L’analyse ne doit pas être limitée aux séquences codantes. Il se pourrait que la majorité des mutations importantes résident dans des régions régulatrices. Il faudra donc identifier les variantes dans au moins les séquences régulatrices proximales et distales, car notre connaissance limitée des éléments «régulateurs» dicte le besoin d’une méthode plus globale. Une méthode dans laquelle on cherche des associations marqueurs-caractères nécessitera la construction d’une carte de variantes génétiques haute résolution. Les polymorphismes de nucléotides sont les candidats naturels pour cette carte parce qu’ils sont abondants, qu’ils ont un plus petit taux de mutation que les microsatellites et peuvent être soumis à un génotypage en masse à l’aide de la technique des microarrays.

Il est possible de procéder à une recherche d’association fondée sur des cartes pour de multiples loci adaptatifs, chacun contribuant au phénotype total d’une manière petite mais mesurable, grâce à l’analyse d’haplotype.
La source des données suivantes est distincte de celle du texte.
Secondary metabolism > phenolics > flavonoid biosynthesis > flavones
Carpinus fangiana, MapMan bin assignment (PLAZA 5.0)

Identifier: 9.2.2.4
Parent terms: is a Secondary metabolism > phenolics > flavonoid biosynthesis
Child terms with annotated genes: Secondary metabolism > phenolics > flavonoid biosynthesis > flavones > type-I flavone synthase (1); Secondary metabolism > phenolics > flavonoid biosynthesis > flavones > type-II flavone synthase (1)

Secondary metabolism > phenolics > flavonoid biosynthesis > flavones > type-I flavone synthase (1):
Cfa016153

Secondary metabolism > phenolics > flavonoid biosynthesis > flavones > type-II flavone synthase (1):
- Cfa011432
Organism: Chelonoidis abingdonii. Proteins placed by automatic annotation (unreviewed entries).

Sub-pathway: L-glutamate from L-proline
Step 2 of 2: L-glutamate gamma-semialdehyde dehydrogenase (EC 1.2.1.88). Genes: ALDH4A1 (A0A8C0H380)
  L-glutamate 5-semialdehyde + NAD(+) + H2O = L-glutamate + NADH + 2 H(+) [RHEA:30235]

Pathway: L-proline degradation into L-glutamate (amino-acid degradation) in Chelonoidis abingdonii.
L-proline degradation into L-glutamate in Tumebacillus flagellatus

Class: Amino-acid degradation. Proteins placed by automatic annotation (unreviewed entries).

Sub-pathway: L-glutamate from L-proline
Step 1 of 2: proline dehydrogenase (EC 1.5.5.2). Genes: EL26_00825 (A0A074LWA7)
  L-proline + a quinone = (S)-1-pyrroline-5-carboxylate + a quinol + H(+) [RHEA:23784]
L-proline degradation into L-glutamate in Streptomyces argyrophylli

Class: Amino-acid degradation. Proteins placed by automatic annotation (unreviewed entries).

Sub-pathway: L-glutamate from L-proline
Step 1 of 2: proline dehydrogenase (EC 1.5.5.2). Genes: HKX69_10085 (A0A6M4PJJ3)
  L-proline + a quinone = (S)-1-pyrroline-5-carboxylate + a quinol + H(+) [RHEA:23784]
Step 2 of 2: L-glutamate gamma-semialdehyde dehydrogenase (EC 1.2.1.88). Genes: pruA (HKX69_10080, A0A6M4PF97)
  L-glutamate 5-semialdehyde + NAD(+) + H2O = L-glutamate + NADH + 2 H(+) [RHEA:30235]
Organism: Leishmania tarentolae. Proteins placed by automatic annotation (unreviewed entries).

Sub-pathway: L-glutamate from L-proline
Step 2 of 2: L-glutamate gamma-semialdehyde dehydrogenase (EC 1.2.1.88). Genes: LtaPh_0301900 (A0A640K7W6)
  L-glutamate 5-semialdehyde + NAD(+) + H2O = L-glutamate + NADH + 2 H(+) [RHEA:30235]

Pathway: L-proline degradation into L-glutamate (amino-acid degradation) in Leishmania tarentolae.
L-proline degradation into L-glutamate in Oceaniradius stylonematis

Class: Amino-acid degradation. Proteins placed by automatic annotation (unreviewed entries).

Sub-pathway: L-glutamate from L-proline
Step 2 of 2: L-glutamate gamma-semialdehyde dehydrogenase (EC 1.2.1.88); proline dehydrogenase (EC 1.5.5.2). Genes: putA (DEM25_013295, A0A3A8AG07)
  L-glutamate 5-semialdehyde + NAD(+) + H2O = L-glutamate + NADH + 2 H(+) [RHEA:30235]
  L-proline + a quinone = (S)-1-pyrroline-5-carboxylate + a quinol + H(+) [RHEA:23784]
L-proline degradation into L-glutamate in Actinomadura litoris

Class: Amino-acid degradation. Proteins placed by automatic annotation (unreviewed entries).

Sub-pathway: L-glutamate from L-proline
Step 1 of 2: proline dehydrogenase (EC 1.5.5.2). Genes: GNZ18_03045 (A0A7K1KTQ6), GNZ18_24345 (A0A7K1L5K5)
  L-proline + a quinone = (S)-1-pyrroline-5-carboxylate + a quinol + H(+) [RHEA:23784]
Step 2 of 2: L-glutamate gamma-semialdehyde dehydrogenase (EC 1.2.1.88). Genes: pruA (GNZ18_08565, A0A7K1KX56), pruA (GNZ18_24340, A0A7K1L5J7)
  L-glutamate 5-semialdehyde + NAD(+) + H2O = L-glutamate + NADH + 2 H(+) [RHEA:30235]
70348.3 (emmamglass/ProbioticsAndWomensHealth): Valine, leucine and isoleucine biosynthesis
Organism: Acinetobacter dispersus
17 reactions and 16 genes.
The model file names no subsystems; reactions are grouped by the subsystem or pathway that their identifiers have in BiGG, VMH, KEGG or MetaCyc.

1. Valine--Pyruvate Aminotransferase, EC 2.6.1.66
   L-Valine + Pyruvate <-> 3-Methyl-2-oxobutanoate + L-Alanine  (cytosol)
   Genes: lhk:LHK_02491 or ads:FPL17_07145

2. 2-Isopropylmalate Synthase, EC 2.3.3.13, 4.1.3.12
   H2O + Acetyl-CoA + 3-Methyl-2-oxobutanoate -> 2-Isopropylmalate + CoA + H+  (cytosol)
   Genes: cdy:F3K33_10860 or rho:RHOM_13905 or ads:FPL17_16850 or puf:UFO1_2312 or csci:HDCHBGLK_03218 or bhu:bhn_I2110

3. Isopropylmalate Isomerase, EC 4.2.1.33
   2-Isopropylmalate <-> 2-Isopropylmaleate + H2O  (cytosol)
   Genes: ads:FPL17_12090 or ads:FPL17_12085

4. Isopropylmalate Isomerase, EC 4.2.1.33
   3-Isopropylmalate <-> H2O + 2-Isopropylmaleate  (cytosol)
   Genes: ads:FPL17_12090 or ads:FPL17_12085

5. (S)-2-acetolactate pyruvate-lyase (carboxylating), EC 2.2.1.6, 4.1.3.18
   2 Pyruvate + H+ -> CO2 + (2S)-2-hydroxy-2-methyl-3-oxobutanoate  (cytosol)
   Genes: ads:FPL17_11505 or ads:FPL17_11510 or ads:FPL17_02595

6. (R)-2,3-Dihydroxy-3-methylbutanoate:NADP+ oxidoreductase (isomerizing), EC 1.1.1.86
   NADPH + H+ + (2S)-2-hydroxy-2-methyl-3-oxobutanoate <-> (2R)-2,3-dihydroxy-3-methylbutanoate + NADP  (cytosol)
   Genes: ads:FPL17_11500

7. (R)-2,3-Dihydroxy-3-methylbutanoate hydro-lyase, EC 4.2.1.9
   (2R)-2,3-dihydroxy-3-methylbutanoate -> H2O + 3-Methyl-2-oxobutanoate  (cytosol)
   Genes: ads:FPL17_14530

8. (S)-2-Acetolactate methylmutase, EC 1.1.1.86, 5.4.99.3
   (2S)-2-hydroxy-2-methyl-3-oxobutanoate <-> 2-Oxo-3-hydroxyisovalerate  (cytosol)
   Genes: ads:FPL17_11500

9. (R)-2,3-Dihydroxy-3-methylbutanoate:NADP+ oxidoreductase, EC 1.1.1.86
   NADP + 2,3-Dihydroxy-isovalerate <-> NADPH + H+ + 2-Oxo-3-hydroxyisovalerate  (cytosol)
   Genes: ads:FPL17_11500

10. (R)-2-Methylmalate Hydro-Lyase, EC 4.2.1.35
   D-Citramalate <-> H2O + Citraconate  (cytosol)
   Genes: ads:FPL17_12090 or ads:FPL17_12085

11. 2-methylmaleate hydratase
   Citraconate + H2O <-> D-erythro-3-Methylmalate  (cytosol)
   Genes: ads:FPL17_12090 or ads:FPL17_12085

12. (2R,3S)-3-methylmalate:NAD+ oxidoreductase, EC 1.1.1.85
   NAD + D-erythro-3-Methylmalate -> NADH + CO2 + 2-Oxobutyrate  (cytosol)
   Genes: ads:FPL17_12075

13. Acetolactate Synthase, EC 2.2.1.6
   Pyruvate + H+ + 2-Oxobutyrate <-> CO2 + 2-Aceto-2-hydroxybutanoate  (cytosol)
   Genes: ads:FPL17_11505 or ads:FPL17_11510 or ads:FPL17_02595

14. (S)-2-Aceto-2-hydroxybutanoate:NADP+ oxidoreductase (isomerizing), EC 1.1.1.86, 5.4.99.3
   2-Aceto-2-hydroxybutanoate <-> (R)-3-Hydroxy-3-methyl-2-oxopentanoate  (cytosol)
   Genes: ads:FPL17_11500

15. (R)-2,3-Dihydroxy-3-methylpentanoate:NADP+ oxidoreductase, EC 1.1.1.86
   2,3-Dihydroxy-3-methylvalerate + NADP <-> NADPH + H+ + (R)-3-Hydroxy-3-methyl-2-oxopentanoate  (cytosol)
   Genes: ads:FPL17_11500

16. (2R,3S)-3-isopropylmalate:NAD+ oxidoreductase, EC 1.1.1.85
   NAD + 3-Isopropylmalate <-> 2-isopropyl-3-oxosuccinate + NADH + H+  (cytosol)
   Genes: ads:FPL17_12075

17. Dihydroxy-Acid Dehydratase, EC 4.2.1.9
   2,3-Dihydroxy-3-methylvalerate -> H2O + 3MOP  (cytosol)
   Genes: ads:FPL17_14530

Genes: lhk:LHK_02491, ads:FPL17_07145, ads:FPL17_11505, ads:FPL17_11510, ads:FPL17_02595, cdy:F3K33_10860, rho:RHOM_13905, ads:FPL17_16850, puf:UFO1_2312, csci:HDCHBGLK_03218, bhu:bhn_I2110, ads:FPL17_12090, ads:FPL17_12085, ads:FPL17_12075, ads:FPL17_11500, ads:FPL17_14530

Les allèles de ces loci peuvent être indirectement reconnus par leurs associations historiques avec d’autres variantes génétiques (par exemple, polymorphisme des nucléotides) dans leur voisinage. L’association non aléatoire de variantes avec une autre (déséquilibre de liaison) est une caractéristique bien connue des génomes de plantes et d’animaux. Les microarray de l’ADN auront un rôle plus important dans le génotypage de milliers de gènes simultanément, dans la création de cartes précises et dans l’établissement d’une carte des composantes de phénotypes adaptatifs complexes. La génomique forestière a un avenir brillant et aura des applications excitantes dans le domaine de la gestion des arbres forestiers et de la conservation des gènes.

BIBLIOGRAPHIE SOMMAIRE:

Boshier, D.H and A.G. Young (2000) Forest conservation genetics: limitations and future directions. In: Forest conservation genetics: Principles and practice (A. Young, D. Boshier and T. Boyle, eds), pp. 289-297. CABI Publishing, Royaume-Uni.

Mandal, A.K. and G.L. Gibson (eds.) (1998) Forest genetics and tree breeding. CBS Publishers, New Delhi, Inde.

Sewell, M.M. and D.B. Neale (2000) Mapping quantitative traits in forest trees. In: Molecular biology of woody plants. Forestry Sciences, Volume 64 (S. M. Jain and S. C. Minocha, eds), pp. 407-423. Kluwer Academic Publishers, Pays-Bas.

Young, A., D. Boshier and T. Boyle (eds) (2000) Forest Conservation Genetics: Principles and Practice. CABI Publishing, Royaume-Uni.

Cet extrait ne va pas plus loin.